◆ TASK BRIEF ◆
The entries below contain a stretch that opens with the line containing "- mmu-miR-1946b" and closes with the line containing "- AKT1 (AKT serine/threonine kinase 1)"; set down that stretch exactly, both ends included, and nothing else.

◆ MATERIAL PROVIDED ◆
______

microRNA set: microtubule plus-end (GO:0035371)
Species: Mus musculus
Database: miEAA, GO Annotations indirect mature

microRNAs (30):
- mmu-miR-129-2-3p
- mmu-miR-363-5p
- mmu-miR-129-1-3p
- mmu-miR-298-5p
- mmu-miR-34c-5p
- mmu-miR-34b-5p
- mmu-miR-546
- mmu-miR-101a-3p
- mmu-miR-144-3p
- mmu-miR-450b-5p
- mmu-miR-449c-5p
- mmu-miR-1946b
- mmu-miR-344e-3p
- mmu-miR-449b
- mmu-miR-34a-5p
- mmu-miR-9-5p
- mmu-miR-1946a
- mmu-miR-410-3p
- mmu-miR-101b-3p
- mmu-miR-340-5p
- mmu-miR-30e-5p
- mmu-miR-324-3p
- mmu-miR-190a-5p
- mmu-miR-344d-3p
- mmu-miR-709
- mmu-miR-129-5p
- mmu-miR-1931
- mmu-miR-449a-5p
- mmu-miR-7b-5p
- mmu-miR-17-5p
# positive regulation of smooth muscle cell proliferation

Organism: Macaca mulatta
Source: Gene Ontology annotations
Aspect: biological process
Evidence codes: IEA electronic annotation; ISS sequence or structural similarity

Any process that activates or increases the rate or extent of smooth muscle cell proliferation.

Genes annotated directly (2):
- SULF1 (sulfatase 1): involved in, ISS
- AIF1 (allograft inflammatory factor 1): involved in, IEA; ISS

Genes annotated directly: involved in, IEA (23):
- HMOX1 (heme oxygenase 1)
- HES5 (hes family bHLH transcription factor 5)
- IGF1 (insulin like growth factor 1)
- FOXP1 (forkhead box P1)
- IL18 (interleukin 18)
- ELANE (elastase, neutrophil expressed)
- BMP4 (bone morphogenetic protein 4)
- TGFB1 (transforming growth factor beta 1)
- IL6 (interleukin 6)
- NR4A3 (nuclear receptor subfamily 4 group A member 3)
- IL6R (interleukin 6 receptor)
- HBEGF (heparin binding EGF like growth factor)
- AKT1 (AKT serine/threonine kinase 1)
- PDGFB (platelet derived growth factor subunit B)
- EDN1 (endothelin 1)
- PIK3R1 (phosphoinositide-3-kinase regulatory subunit 1)
- THBS1 (thrombospondin 1)
- CCL5 (C-C motif chemokine ligand 5)
- PDGFRB (platelet derived growth factor receptor beta)
- TNF (tumor necrosis factor)
- SERPINF2 (serpin family F member 2)
- CDH13 (cadherin 13)
- ID2 (inhibitor of DNA binding 2)

Further genes annotated to more specific terms (17):
- FGF9 (fibroblast growth factor 9)
- MMP9 (matrix metallopeptidase 9)
- RGCC (regulator of cell cycle)
- JUN (Jun proto-oncogene, AP-1 transcription factor subunit)
- IGFBP5 (insulin like growth factor binding protein 5)
- MEF2D (myocyte enhancer factor 2D)
- BMPR1A (bone morphogenetic protein receptor type 1A)
- LDLRAP1 (low density lipoprotein receptor adaptor protein 1)
- P2RY6 (pyrimidinergic receptor P2Y6)
- FOXJ2 (forkhead box J2)
- DNMT1 (DNA methyltransferase 1)
- UTS2 (urotensin 2)
- HTR1B (5-hydroxytryptamine receptor 1B)
- MMP2 (matrix metallopeptidase 2)
- ADAMTS1 (ADAM metallopeptidase with thrombospondin type 1 motif 1)
- MFN2 (mitofusin 2)
- ERN1 (endoplasmic reticulum to nucleus signaling 1)

Identifier: GO:0048661
Synonyms: positive regulation of SMC proliferation; up regulation of smooth muscle cell proliferation; up-regulation of smooth muscle cell proliferation; upregulation of smooth muscle cell proliferation
Parent terms: is a positive regulation of cell population proliferation; is a regulation of smooth muscle cell proliferation
Regulates: positively regulates smooth muscle cell proliferation
Child terms with annotated genes: positive regulation of vascular associated smooth muscle cell proliferation (21)
MZT2B, N4BP1, N4BP2L1, N4BP2L2, NAA15, NAA20, NAA35, NAA38, NAA50, NAA80, NAALAD2, NAB2, NABP1, NACA, NACC1, NADK2, NAGK, NAGLU, NAGPA, NAIF1, NANP, NAPA, NARF, NARS1, NARS2,
NAT10, NAT9, NBAS, NBN, NBPF1, NBR1, NBR2, NCAPG, NCAPH2, NCBP1, NCBP2, NCDN, NCEH1, NCK1, NCOA3, NCOA4, NCOA7, NCOR1, NDC1, NDC80, NDE1, NDOR1, NDRG2, NDUFA11, NDUFA12,
NDUFA13, NDUFA2, NDUFA5, NDUFA9, NDUFAB1, NDUFAF1, NDUFAF3, NDUFAF4, NDUFAF5, NDUFAF7, NDUFAF8, NDUFB1, NDUFB3, NDUFB5, NDUFB6, NDUFB7, NDUFB9, NDUFC1, NDUFC2, NDUFC2-KCTD14, NDUFS1, NDUFS3, NDUFS4, NDUFS7, NDUFV2,
NEAT1, NECAP1, NEDD8, NEDD8-MDP1, NEIL2, NEK10, NEK2, NEK3, NEK4, NEK6, NEK8, NEMP2, NEU1, NEU4, NEURL2, NFAT5, NFATC2IP, NFATC3, NFE2L1, NFE2L2, NFIA, NFKB1, NFKBIA, NFKBIL1, NFKBIZ,
NFS1, NFU1, NFX1, NFYA, NFYC, NGDN, NGEF, NGLY1, NGRN, NHEG1, NHEJ1, NHLRC1, NHLRC2, NHLRC3, NHP2, NHSL1, NIBAN1, NIBAN2, NICN1, NID1, NIF3L1, NIP7, NIPAL2, NIPSNAP1, NKAP,
NKAPD1, NKAPP1, NKD1, NKIRAS1, NKIRAS2, NLK, NLRC4, NME1, NME1-NME2, NME2, NME3, NME6, NMNAT1, NMRK1, NMT1, NOA1, NOB1, NOC3L, NOC4L, NOCT, NOL10, NOL11, NOL6, NOL7, NOL8,
NOL9, NOLC1, NOM1, NOP10, NOP14, NOP14-AS1, NOP16, NOP53, NOP56, NOP58, NOP9, NOSIP, NPAS4, NPC1, NPC1L1, NPLOC4, NPRL3, NQO1, NQO2, NR0B2, NR1D1, NR1H2, NR1H3, NR1H4, NR1I3,
NR2C2, NR2F1, NR2F6, NR6A1, NRAS, NRBF2, NRBP1, NRDC, NRDE2, NRSN2, NSA2, NSL1, NSMCE2, NSRP1, NSUN3, NSUN4, NSUN5, NSUN6, NTAN1, NTHL1, NUBP1, NUBPL, NUCKS1, NUCLEOLIN, NUDCD1,
NUDCD3, NUDT13, NUDT15, NUDT3, NUDT5, NUDT7, NUDT9, NUF2, NUFIP2, NUMA1, NUMB, NUP107, NUP153, NUP155, NUP205, NUP214, NUP35, NUP42, NUP43, NUP54, NUP62, NUP85, NUP98, NUS1, NUSAP1,
NUTF2, NVL, NXF1, NXT1, NXT2, OARD1, OAZ1, OBI1, OBSL1, OCEL1, ODAD3, ODAD4, ODC1, ODR4, OGA, OGFOD2, OGFR, OGG1, OGT, OIP5, OIP5-AS1, OIT3, OLA1, OLMALINC, OPA1,
OPA3, OPN1SW, ORAI3, ORC1, ORC2, ORC4, ORM2, ORMDL1, ORMDL2, ORMDL3, OS9, OSBP, OSBPL3, OSBPL6, OSBPL8, OSER1, OSGEP, OSGEPL1, OSGIN1, OST4, OSTC, OSTF1, OTUD6B, OTUD7B, OTULIN,
OTX1, OXA1L, OXLD1, OXNAD1, OXSM, OXSR1, P3H4, P4HB, PA2G4, PA2G4P4, PAAF1, PABIR1, PABPC1, PABPN1, PACRG, PACSIN2, PACSIN3, PAF1, PAFAH1B2, PAFAH1B3, PAFAH2, PAGR1, PAH, PAICS, PAIP2,
PAK1IP1, PALB2, PALM3, PAN2, PANK1, PANK2, PANX1, PAOX, PAPOLA, PAQR7, PARD6A, PARK7, PARL, PARP2, PARP3, PART1, PAXIP1, PBK, PBLD, PBRM1, PCBD2, PCBP1, PCBP1-AS1, PCBP2, PCED1A,
PCGF1, PCGF2, PCGF5, PCID2, PCIF1, PCK1, PCK2, PCM1, PCMT1, PCNA-AS1, PCNP, PCYT1A, PCYT2, PDAP1, PDCD10, PDCD6, PDCD6IP, PDCL3, PDE12, PDE4A, PDE4D, PDE6D, PDF, PDHB, PDK2,
PDP2, PDSS2, PDXP, PECR, PEG10, PELP1, PEMT, PER2, PERP, PET100, PEX1, PEX11G, PEX12, PEX13, PEX14, PEX19, PEX2, PEX3, PEX39, PEX6, PFDN4, PFKFB1, PFKFB4, PFKM, PFN1,
PGAM5, PGAP2, PGAP3, PGC, PGF, PGK1, PGLS, PGM2L1, PGM3, PGP, PGPEP1, PGRMC2, PGS1, PHAF1, PHAX, PHB1, PHB2, PHETA1, PHF1, PHF10, PHF12, PHF14, PHF23, PHF5A, PHF8,
PHIP, PHKG2, PHLDA1, PHLDB2, PHLPP1, PHOSPHO2, PHOSPHO2-KLHL23, PHPT1, PHRF1, PHYHIPL, PI4KB, PIBF1, PICALM, PIF1, PIGF, PIGG, PIGK, PIGL, PIGM, PIGO, PIGT, PIGU, PIGW, PIH1D1, PIH1D2,
# primary ciliary dyskinesia 21

Organism: Xenopus tropicalis
Source: Alliance of Genome Resources disease annotations
Evidence codes: IEA electronic annotation

A primary ciliary dyskinesia that is characterized by autosomal recessive inheritance with a missing Nexin link, infantile onset of chronic sinopulmonary infections, and has material basis in homozygous mutation in the DRC1 gene on chromosome 2p23.

Associated genes (1):
- drc1 (dynein regulatory complex subunit 1): implicated via orthology, IEA based on DRC1 (Hsa), Drc1 (Mmu)

Identifier: DOID:0110596
Synonyms: CILD21; primary ciliary dyskinesia 21 without situs inversus
Parent terms: is a primary ciliary dyskinesia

______

◆ COMPLETED TASK ◆
- mmu-miR-1946b
- mmu-miR-344e-3p
- mmu-miR-449b
- mmu-miR-34a-5p
- mmu-miR-9-5p
- mmu-miR-1946a
- mmu-miR-410-3p
- mmu-miR-101b-3p
- mmu-miR-340-5p
- mmu-miR-30e-5p
- mmu-miR-324-3p
- mmu-miR-190a-5p
- mmu-miR-344d-3p
- mmu-miR-709
- mmu-miR-129-5p
- mmu-miR-1931
- mmu-miR-449a-5p
- mmu-miR-7b-5p
- mmu-miR-17-5p
# positive regulation of smooth muscle cell proliferation

Organism: Macaca mulatta
Source: Gene Ontology annotations
Aspect: biological process
Evidence codes: IEA electronic annotation; ISS sequence or structural similarity

Any process that activates or increases the rate or extent of smooth muscle cell proliferation.

Genes annotated directly (2):
- SULF1 (sulfatase 1): involved in, ISS
- AIF1 (allograft inflammatory factor 1): involved in, IEA; ISS

Genes annotated directly: involved in, IEA (23):
- HMOX1 (heme oxygenase 1)
- HES5 (hes family bHLH transcription factor 5)
- IGF1 (insulin like growth factor 1)
- FOXP1 (forkhead box P1)
- IL18 (interleukin 18)
- ELANE (elastase, neutrophil expressed)
- BMP4 (bone morphogenetic protein 4)
- TGFB1 (transforming growth factor beta 1)
- IL6 (interleukin 6)
- NR4A3 (nuclear receptor subfamily 4 group A member 3)
- IL6R (interleukin 6 receptor)
- HBEGF (heparin binding EGF like growth factor)
- AKT1 (AKT serine/threonine kinase 1)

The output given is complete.